Cardozo steered the car into west-bound traffic. “Where to? Waldo’s place?”
“No.”
“Have you got a place of your own?”
“I can’t go there, it’s sublet.”
“Do you want to go to a hotel?”
“Vince—can I talk to you about something that’s bothering me?”
“Sure.”
“I’ve spent the whole day drunk. I don’t want to be alone, and I don’t want to be with Waldo. If I don’t have some kind of a private, gentle moment, I have a scary premonition that this bender’s going to last a long, long time. Would it be asking too much for you to take me to your place?”

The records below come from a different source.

* Acetoacetyl-CoA <=> (S)-3-Hydroxybutanoyl-CoA. (S)-3-Hydroxybutanoyl-CoA + NADP+ <=> Acetoacetyl-CoA + NADPH + H+ (R01976, EC 1.1.1.157). Catalysed by 3-hydroxybutyryl-CoA dehydrogenase: mmgB.
* Propanoyl-CoA <=> Propanoyl phosphate. Propanoyl-CoA + Orthophosphate <=> Propanoyl phosphate + CoA (R00921, EC 2.3.1.8). Catalysed by phosphate acetyltransferase: pta.
* Propanoyl-CoA <=> 2-Methylacetoacetyl-CoA. Propanoyl-CoA + Acetyl-CoA <=> CoA + 2-Methylacetoacetyl-CoA (R00927, EC 2.3.1.16). Catalysed by acetyl-CoA acyltransferase: fadA.
* Propanoyl-CoA <=> Enzyme N6-(S-propyldihydrolipoyl)lysine. Propanoyl-CoA + Enzyme N6-(dihydrolipoyl)lysine <=> CoA + Enzyme N6-(S-propyldihydrolipoyl)lysine (R10998, EC 2.3.1.168). Catalysed by 2-oxoisovalerate dehydrogenase E2 component (dihydrolipoyl transacylase): bfmBB.
* L-Glutamate <=> L-Glutamine. L-Glutamine + H2O <=> L-Glutamate + Ammonia (R00256, EC 3.5.1.2, 6.3.5.5). Catalysed by glutaminase: glsA (BMMGA3_08135); carbamoyl-phosphate synthase large subunit: carB, pyrAB; carbamoyl-phosphate synthase small subunit: carA, pyrAA; phosphoribosylformylglycinamidine synthase subunit PurQ / glutaminase: purQ.
* 2-Oxoglutaramate <=> 2-Oxoglutarate. 2-Oxoglutaramate + H2O <=> 2-Oxoglutarate + Ammonia (R00269, EC 3.5.1.3). Catalysed by omega-amidase: mtnU (BMMGA3_05035).
* L-Glutamate <=> D-Glutamate (R00260, EC 5.1.1.3). Catalysed by glutamate racemase: murI (BMMGA3_12805).
* 2-Oxoglutarate <=> L-Glutamate. 2 L-Glutamate + NADP+ <=> L-Glutamine + 2-Oxoglutarate + NADPH + H+ (R00114, EC 1.4.1.13). Catalysed by glutamate synthase (NADPH) large chain: gltA, gltA2; glutamate synthase (NADPH) small chain: gltB.
* L-Glutamate <=> (S)-1-Pyrroline-5-carboxylate. (S)-1-Pyrroline-5-carboxylate + NAD+ + 2 H2O <=> L-Glutamate + NADH + H+ (R00707, EC 1.2.1.88). Catalysed by 1-pyrroline-5-carboxylate dehydrogenase: rocA.
* 2-Oxoglutarate <=> L-Glutamate. L-Glutamate + NAD+ + H2O <=> 2-Oxoglutarate + Ammonia + NADH + H+ (R00243, EC 1.4.1.2). Catalysed by glutamate dehydrogenase: yweB (BMMGA3_10895).
* (4R)-4-Hydroxy-2-oxoglutarate <=> L-erythro-4-Hydroxyglutamate. L-erythro-4-Hydroxyglutamate + 2-Oxoglutarate <=> (4R)-4-Hydroxy-2-oxoglutarate + L-Glutamate (R05052, EC 2.6.1.1). Catalysed by aspartate aminotransferase: aspB.
* L-erythro-4-Hydroxyglutamate <=> L-1-Pyrroline-3-hydroxy-5-carboxylate. L-1-Pyrroline-3-hydroxy-5-carboxylate + NAD+ + 2 H2O <=> L-erythro-4-Hydroxyglutamate + NADH + H+ (R04444, EC 1.2.1.88). Catalysed by 1-pyrroline-5-carboxylate dehydrogenase: rocA.
* L-erythro-4-Hydroxyglutamate <=> L-1-Pyrroline-3-hydroxy-5-carboxylate. L-1-Pyrroline-3-hydroxy-5-carboxylate + NADP+ + 2 H2O <=> L-erythro-4-Hydroxyglutamate + NADPH + H+ (R04445, EC 1.2.1.88). Catalysed by 1-pyrroline-5-carboxylate dehydrogenase: rocA.
* L-erythro-4-Hydroxyglutamate <=> L-4-Hydroxyglutamate semialdehyde. L-erythro-4-Hydroxyglutamate + NADH + H+ <=> L-4-Hydroxyglutamate semialdehyde + NAD+ + H2O (R05051, EC 1.2.1.88). Catalysed by 1-pyrroline-5-carboxylate dehydrogenase: rocA.
* Pyridoxine <=> Pyridoxine phosphate. ATP + Pyridoxine <=> ADP + Pyridoxine phosphate (R01909, EC 2.7.1.35). Catalysed by pyridoxine kinase: pdxK (BMMGA3_16310).
* Glycine <=> L-2-Amino-3-oxobutanoic acid. Acetyl-CoA + Glycine <=> CoA + L-2-Amino-3-oxobutanoic acid (R00371, EC 2.3.1.29). Catalysed by glycine C-acetyltransferase: BMMGA3_07150.
* Ammonia <=> Hydroxylamine. Ammonia + NAD+ + H2O <=> Hydroxylamine + NADH + H+ (R00143, EC 1.7.99.1). Catalysed by hydroxylamine reductase: hcp (BMMGA3_10525).
* alpha-Aminopropiononitrile <=> Alanine. alpha-Aminopropiononitrile + 2 H2O <=> Alanine + Ammonia (R03542, EC 3.5.5.1). Catalysed by nitrilase: nrl (BMMGA3_09045).
* gamma-Amino-gamma-cyanobutanoate <=> Glutamate. gamma-Amino-gamma-cyanobutanoate + 2 H2O <=> Glutamate + Ammonia (R01887, EC 3.5.5.1). Catalysed by nitrilase: nrl.
* Acetate <=> Acetyl adenylate. ATP + Acetate <=> Diphosphate + Acetyl adenylate (R00316, EC 6.2.1.1). Catalysed by acetyl-CoA synthetase: BMMGA3_01845, acsA1, ytcI, acsA2.
* Acetyl adenylate <=> Acetyl-CoA. Acetyl adenylate + CoA <=> AMP + Acetyl-CoA (R00236, EC 6.2.1.1). Catalysed by acetyl-CoA synthetase: BMMGA3_01845, acsA1, ytcI, acsA2.
Transport [p, m] in an organism or community that the file does not name
Subsystem of The Consensus Genome-Scale Metabolic Model of Yeast (KingriderHossein/auxoyeast-repro), a genome-scale metabolic model of an organism or community that the file does not name. It holds 5 reactions.

1. propionyl-CoA transport, mitochondrial
   propionyl-CoA [peroxisome] <=> propionyl-CoA [mitochondrion]
   Note: NOTES: added for FA ester pathways (PR #190)

2. butyryl-CoA transport, mitochondrial
   butanoyl-CoA [peroxisome] <=> butanoyl-CoA [mitochondrion]
   Note: NOTES: added for FA ester pathways (PR #190)

3. hexanoyl-CoA transport, mitochondrial
   hexanoyl-CoA [peroxisome] <=> hexanoyl-CoA [mitochondrion]
   Note: NOTES: added for FA ester pathways (PR #190)

4. octanoyl-CoA transport, mitochondrial
   octanoyl-CoA [peroxisome] <=> octanoyl-CoA [mitochondrion]
   Note: NOTES: added for FA ester pathways (PR #190)

5. decanoyl-CoA transport, mitochondrial
   decanoyl-CoA [peroxisome] <=> decanoyl-CoA [mitochondrion]
   Note: NOTES: added for FA ester pathways (PR #190)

“You wouldn’t have much chance for a private moment at my place. I’m a family man. A single parent. I live with my teenage daughter.”
She looked at him. He could have sworn her gaze was suddenly sober.
“Do you and Terri have a sofa?”
He was surprised she remembered his daughter’s name. “Doesn’t everybody have a sofa?”
“Okay, I’m sorry.” She pulled a Kleenex from her purse and bunched it to her nose and sniffled. “It was a dumb, pushy idea. Drop me off at any hotel that takes American Express.”
The choice was to keep heading west and drop her at a hotel, or turn south on Lexington and take her to his place. There was no exact instant when he was aware of making up his mind. Lexington was coming up, and then it was there in front of him, and then he signaled a left-hand turn.
“I don’t know,” he said. “Maybe it’s not such a dumb idea.”